▶ [WHAT NEEDS TO BE DONE]
Only one stretch of the records below is wanted: the lines from the one holding "1. NADH + Dihydroxyacetone" through the one holding "5. Cytidine triphosphate". Return it exactly, both ends included.

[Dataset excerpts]
◇ ◇ ◇ ◇ ◇ ◇ ◇

# Cardiolipin Biosynthesis CL(18:1(9Z)/18:0/18:2(9Z,12Z)/18:2(9Z,12Z)) (SMP0079163, PW080179)

Organism: Bos taurus
Category: Metabolic

## Description
Cardiolipin (CL) is an important component of the inner mitochondrial membrane where it constitutes about 20% of the total lipid composition. It is essential for the optimal function of numerous enzymes that are involved in mitochondrial energy metabolism. (Wikipedia) Cardiolipin biosynthesis occurs mainly in the mitochondria, but there also exists an alternative synthesis route for CDP-diacylglycerol that takes place in the endoplasmic reticulum. This second route may supplement this pathway. All membrane-localized enzymes are coloured dark green in the image. First, dihydroxyacetone phosphate (or glycerone phosphate) from glycolysis is used by the cytosolic enzyme glycerol-3-phosphate dehydrogenase [NAD(+)] to synthesize sn-glycerol 3-phosphate. Second, the mitochondrial outer membrane enzyme glycerol-3-phosphate acyltransferase esterifies an acyl-group to the sn-1 position of sn-glycerol 3-phosphate to form 1-acyl-sn-glycerol 3-phosphate (lysophosphatidic acid or LPA). Third, the enzyme 1-acyl-sn-glycerol-3-phosphate acyltransferase converts LPA into phosphatidic acid (PA or 1,2-diacyl-sn-glycerol 3-phosphate) by esterifying an acyl-group to the sn-2 position of the glycerol backbone. PA is then transferred to the inner mitochondrial membrane to continue cardiolipin synthesis. Fourth, magnesium-dependent phosphatidate cytidylyltransferase catalyzes the conversion of PA into CDP-diacylglycerol. Fifth, CDP-diacylglycerol--glycerol-3-phosphate 3-phosphatidyltransferase synthesizes phosphatidylglycerophosphate (PGP). Sixth, phosphatidylglycerophosphatase and protein-tyrosine phosphatase dephosphorylates PGP to form phosphatidylglycerol (PG). Last, cardiolipin synthase catalyzes the synthesis of cardiolipin by transferring a phosphatidyl group from a second CDP-diacylglycerol to PG. It requires a divalent metal cation cofactor.

## Steps
1. NADH + Dihydroxyacetone phosphate + Hydrogen Ion => NAD + Glycerol 3-phosphate; catalysed by Glycerol-3-phosphate dehydrogenase [NAD(+)], cytoplasmic (GPD1)
2. Oleoyl-CoA + Glycerol 3-phosphate => Coenzyme A + LPA(18:1(9Z)/0:0); catalysed by Dihydroxyacetone phosphate acyltransferase (GNPAT)
3. LPA(18:1(9Z)/0:0) + Stearoyl-CoA => Coenzyme A + PA(18:1(9Z)/18:0); catalysed by 1-acyl-sn-glycerol-3-phosphate acyltransferase delta (AGPAT4)
4. Transport: PA(18:1(9Z)/18:0) [Mitochondrial Outer Membrane] => PA(18:1(9Z)/18:0) [Mitochondrial Inner Membrane]
5. Cytidine triphosphate + PA(18:1(9Z)/18:0) => CDP-DG(18:1(9Z)/18:0) + Pyrophosphate; catalysed by Phosphatidate cytidylyltransferase 2 (CDS2); EC 2.7.7.41
6. CDP-DG(18:1(9Z)/18:0) + Glycerol 3-phosphate => Cytidine monophosphate + PGP(18:1(9Z)/18:0); catalysed by CDP-diacylglycerol--glycerol-3-phosphate 3-phosphatidyltransferase, mitochondrial (PGS1); EC 2.7.8.5
7. Water + PGP(18:1(9Z)/18:0) => PG(18:1(9Z)/18:0) + Phosphate; catalysed by Protein tyrosine phosphatase, mitochondrial 1 (PTPMT1)
8. CDP-DG(18:2(9Z,12Z)/18:2(9Z,12Z)) + PG(18:1(9Z)/18:0) => Cytidine monophosphate + CL(18:1(9Z)/18:0/18:2(9Z,12Z)/18:2(9Z,12Z)); catalysed by CRLS1 protein (CRLS1)

## Linked pathways
Glycolysis via Dihydroxyacetone phosphate

## Proteins
Glycerol-3-phosphate dehydrogenase [NAD(+)], cytoplasmic (GPD1, Q5EA88); Phosphatidate cytidylyltransferase 2 (CDS2, A0JNC1); Dihydroxyacetone phosphate acyltransferase (GNPAT, A4IF87); CDP-diacylglycerol--glycerol-3-phosphate 3-phosphatidyltransferase, mitochondrial (PGS1, Q2KJ28); CRLS1 protein (CRLS1, A5PJS7); Protein tyrosine phosphatase, mitochondrial 1 (PTPMT1, Q2NKZ7); 1-acyl-sn-glycerol-3-phosphate acyltransferase delta (AGPAT4, Q5E9R2)

## Metabolites
CDP-DG(18:1(9Z)/18:0); CDP-DG(18:2(9Z,12Z)/18:2(9Z,12Z)); CL(18:1(9Z)/18:0/18:2(9Z,12Z)/18:2(9Z,12Z)); Coenzyme A; Cytidine monophosphate; Cytidine triphosphate; Dihydroxyacetone phosphate; Glycerol 3-phosphate; Hydrogen Ion; LPA(18:1(9Z)/0:0); NAD; NADH; Oleoyl-CoA; PA(18:1(9Z)/18:0); PG(18:1(9Z)/18:0); PGP(18:1(9Z)/18:0); Phosphate; Pyrophosphate; Stearoyl-CoA; Water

◇ ◇ ◇ ◇ ◇ ◇ ◇

▶ [ANSWER TO THE PROBLEM]
1. NADH + Dihydroxyacetone phosphate + Hydrogen Ion => NAD + Glycerol 3-phosphate; catalysed by Glycerol-3-phosphate dehydrogenase [NAD(+)], cytoplasmic (GPD1)
2. Oleoyl-CoA + Glycerol 3-phosphate => Coenzyme A + LPA(18:1(9Z)/0:0); catalysed by Dihydroxyacetone phosphate acyltransferase (GNPAT)
3. LPA(18:1(9Z)/0:0) + Stearoyl-CoA => Coenzyme A + PA(18:1(9Z)/18:0); catalysed by 1-acyl-sn-glycerol-3-phosphate acyltransferase delta (AGPAT4)
4. Transport: PA(18:1(9Z)/18:0) [Mitochondrial Outer Membrane] => PA(18:1(9Z)/18:0) [Mitochondrial Inner Membrane]
5. Cytidine triphosphate + PA(18:1(9Z)/18:0) => CDP-DG(18:1(9Z)/18:0) + Pyrophosphate; catalysed by Phosphatidate cytidylyltransferase 2 (CDS2); EC 2.7.7.41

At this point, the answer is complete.